Tell me how many lines of the entries below include the string "peroxisome", and give only the number.

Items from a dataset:

--

- (R)-3-hydroxybutanoate [cytosol] + L-lactate [extracellular] -> (R)-3-hydroxybutanoate [extracellular] + L-lactate [cytosol]. MAR06050, encoded by SLC16A8 or SLC16A6 or SLC16A7 or SLC16A3 or SLC16A1 or SLC16A4 or SLC16A5. PMID 12739169. Closed in the default model.
- L-lactate [cytosol] + propanoate [extracellular] -> L-lactate [extracellular] + propanoate [cytosol]. MAR06042, encoded by SLC16A8 or SLC16A6 or SLC16A7 or SLC16A3 or SLC16A1 or SLC16A4 or SLC16A5. PMID 12739169. Closed in the default model.
- L-lactate [extracellular] + Na+ [extracellular] -> L-lactate [cytosol] + Na+ [cytosol]. MAR08515, encoded by SLC5A8. Closed in the default model.
- L-lactate [cytosol] + urate [extracellular] -> L-lactate [extracellular] + urate [cytosol]. MAR09622, encoded by SLC22A12. Closed in the default model.
- L-lactate [extracellular] + 15-Keto-Prostaglandin F2A [cytosol] <-> L-lactate [cytosol] + 15-Keto-Prostaglandin F2A [extracellular]. Transport of 15-Keto-Prostaglandin F2A, Lactate Antiport (EC 3.1.1.4), no gene assigned. PMID 11997326.
- H+ [cytosol] + L-lactate [cytosol] -> H+ [mitochondria] + L-lactate [mitochondria]. MAR05411, encoded by SLC16A1. PMID 12811560, 18305372. Closed in the default model.
- H+ [cytosol] + L-lactate [cytosol] -> H+ [peroxisome] + L-lactate [peroxisome]. MAR03007, encoded by SLC16A1. PMID 12739169, 18305372. Closed in the default model.
- L-lactate [peroxisome] -> L-lactate [cytosol]. Lactate Transport, no gene assigned. PMID 17173541. Closed in the default model.
- L-lactate [cytosol] -> L-lactate [mitochondria]. Transport of L-Lactate via Diffusion, Mitochondrial (EC 2.3.1.21), encoded by AQP9. PMID 12096044, 16126913, 9733774. Closed in the default model.
- 6-oxo-prostaglandin F1alpha [cytosol] + L-lactate [extracellular] <-> L-lactate [cytosol] + 6-oxo-prostaglandin F1alpha [extracellular]. Transport of 6-Oxo-Prostaglandin F1Alpha, Lactate Antiport, no gene assigned. PMID 11997326.
- 15-deoxy-PGD2 [cytosol] + L-lactate [extracellular] <-> L-lactate [cytosol] + 15-deoxy-PGD2 [extracellular]. Transport of 15-Deoxy-Pgd2, Antiport with Lactate, no gene assigned. PMID 11997326.
- L-lactate [extracellular] + prostaglandin A2 [cytosol] -> L-lactate [cytosol] + prostaglandin A2 [extracellular]. Transport of Prostaglandin A2, Lactate Antiport, no gene assigned. PMID 11997326. Closed in the default model.
- glutathionyl-leukotriene C4 [cytosol] + HCO3- [cytosol] + prostaglandin A2 [extracellular] -> glutathionyl-leukotriene C4 [extracellular] + HCO3- [extracellular] + prostaglandin A2 [cytosol]. MAR06166, encoded by SLCO1B1. PMID 14579113, 11076396. Closed in the default model.
- prostaglandin A2 [cytosol] <-> prostaglandin A2 [extracellular]. MAR06260, no gene assigned. PMID 12883891, 12856180, 11023036, 1554704, 18021224, 4553030, 793184, 8725559, 8781017, 12739169.
- HCO3- [cytosol] + prostaglandin A2 [extracellular] + S-glutathionyl-2-4-dinitrobenzene [cytosol] -> HCO3- [extracellular] + prostaglandin A2 [cytosol] + S-glutathionyl-2-4-dinitrobenzene [extracellular]. MAR06167, encoded by SLCO1B1. PMID 14579113, 11076396. Closed in the default model.
- HCO3- [cytosol] + prostaglandin A2 [extracellular] + S-glutathionyl-ethacrynic acid [cytosol] -> HCO3- [extracellular] + prostaglandin A2 [cytosol] + S-glutathionyl-ethacrynic acid [extracellular]. MAR06168, encoded by SLCO1B1. PMID 14579113, 11076396. Closed in the default model.
- GSH [cytosol] + HCO3- [cytosol] + prostaglandin A2 [extracellular] -> GSH [extracellular] + HCO3- [extracellular] + prostaglandin A2 [cytosol]. MAR06225, encoded by SLCO2A1. PMID 11076394, 11076396, 14579113. Closed in the default model.
- L-lactate [extracellular] + prostaglandin J2 [cytosol] -> L-lactate [cytosol] + prostaglandin J2 [extracellular]. Transport of Prostaglandin J2, Lactate Antiport, no gene assigned. PMID 11997326. Closed in the default model.
- prostaglandin J2 [cytosol] <-> prostaglandin J2 [extracellular]. Transport of Prostaglandin J2, Diffusion, no gene assigned.
- L-lactate [extracellular] + prostaglandin E3 [cytosol] -> L-lactate [cytosol] + prostaglandin E3 [extracellular]. Transport of Prostaglandin E3, Lactate Antiport, no gene assigned. PMID 11997326. Closed in the default model.
- glutathionyl-leukotriene C4 [cytosol] + HCO3- [cytosol] + prostaglandin E3 [extracellular] -> glutathionyl-leukotriene C4 [extracellular] + HCO3- [extracellular] + prostaglandin E3 [cytosol]. MAR06193, encoded by SLCO1B1. PMID 14579113, 11076396. Closed in the default model.
- prostaglandin E3 [cytosol] <-> prostaglandin E3 [extracellular]. MAR06269, no gene assigned. PMID 12883891, 12856180, 11023036, 1554704, 18021224, 4553030, 793184, 8725559, 8781017, 12739169.
- HCO3- [cytosol] + prostaglandin E3 [extracellular] + S-glutathionyl-2-4-dinitrobenzene [cytosol] -> HCO3- [extracellular] + prostaglandin E3 [cytosol] + S-glutathionyl-2-4-dinitrobenzene [extracellular]. MAR06194, encoded by SLCO1B1. PMID 14579113, 11076396. Closed in the default model.
- prostaglandin E3 [nucleus] <-> prostaglandin E3 [cytosol]. Transport of Prostaglandin E3, Intracellular, no gene assigned.
- HCO3- [cytosol] + prostaglandin E3 [extracellular] + S-glutathionyl-ethacrynic acid [cytosol] -> HCO3- [extracellular] + prostaglandin E3 [cytosol] + S-glutathionyl-ethacrynic acid [extracellular]. MAR06195, encoded by SLCO1B1. PMID 14579113, 11076396. Closed in the default model.
- GSH [cytosol] + HCO3- [cytosol] + prostaglandin E3 [extracellular] -> GSH [extracellular] + HCO3- [extracellular] + prostaglandin E3 [cytosol]. MAR06234, encoded by SLCO2A1. PMID 11076394, 11076396, 14579113. Closed in the default model.
- ATP [cytosol] + H2O [cytosol] + urate [cytosol] -> ADP [cytosol] + H+ [cytosol] + Pi [cytosol] + urate [extracellular]. MAR05446, encoded by ABCC4. PMID 16586096.
- urate [extracellular] -> urate [cytosol]. MAR09198, encoded by SLC2A9. Closed in the default model.
- propanoate [cytosol] -> propanoate [mitochondria]. Propionate Transport, Diffusion, no gene assigned. PMID 8135845. Closed in the default model.
- (R)-3-hydroxybutanoate [cytosol] + retinoate [extracellular] -> (R)-3-hydroxybutanoate [extracellular] + retinoate [cytosol]. MAR06053, encoded by SLC16A8 or SLC16A6 or SLC16A7 or SLC16A3 or SLC16A1 or SLC16A4 or SLC16A5. PMID 12739169. Closed in the default model.
- 2 chloride [extracellular] + formate [cytosol] -> 2 chloride [cytosol] + formate [extracellular]. MAR08670, encoded by SLC26A6. Closed in the default model.
- formate [cytosol] <-> formate [mitochondria]. MAR04944, encoded by SLC19A1. PMID 11300510, 16171773, 18288723, 3768436, 911815.
- formate [cytosol] <-> formate [nucleus]. MAR08871, no gene assigned.
- formate [cytosol] -> formate [endoplasmic reticulum]. MAR04942, encoded by SLC19A1. PMID 11300510, 16171773, 18288723, 3768436, 911815. Closed in the default model.
- (R)-3-hydroxybutanoate [cytosol] + butyrate [extracellular] -> (R)-3-hydroxybutanoate [extracellular] + butyrate [cytosol]. MAR06052, encoded by SLC16A8 or SLC16A6 or SLC16A7 or SLC16A3 or SLC16A1 or SLC16A4 or SLC16A5. PMID 12739169. Closed in the default model.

--

* _Answer box_
2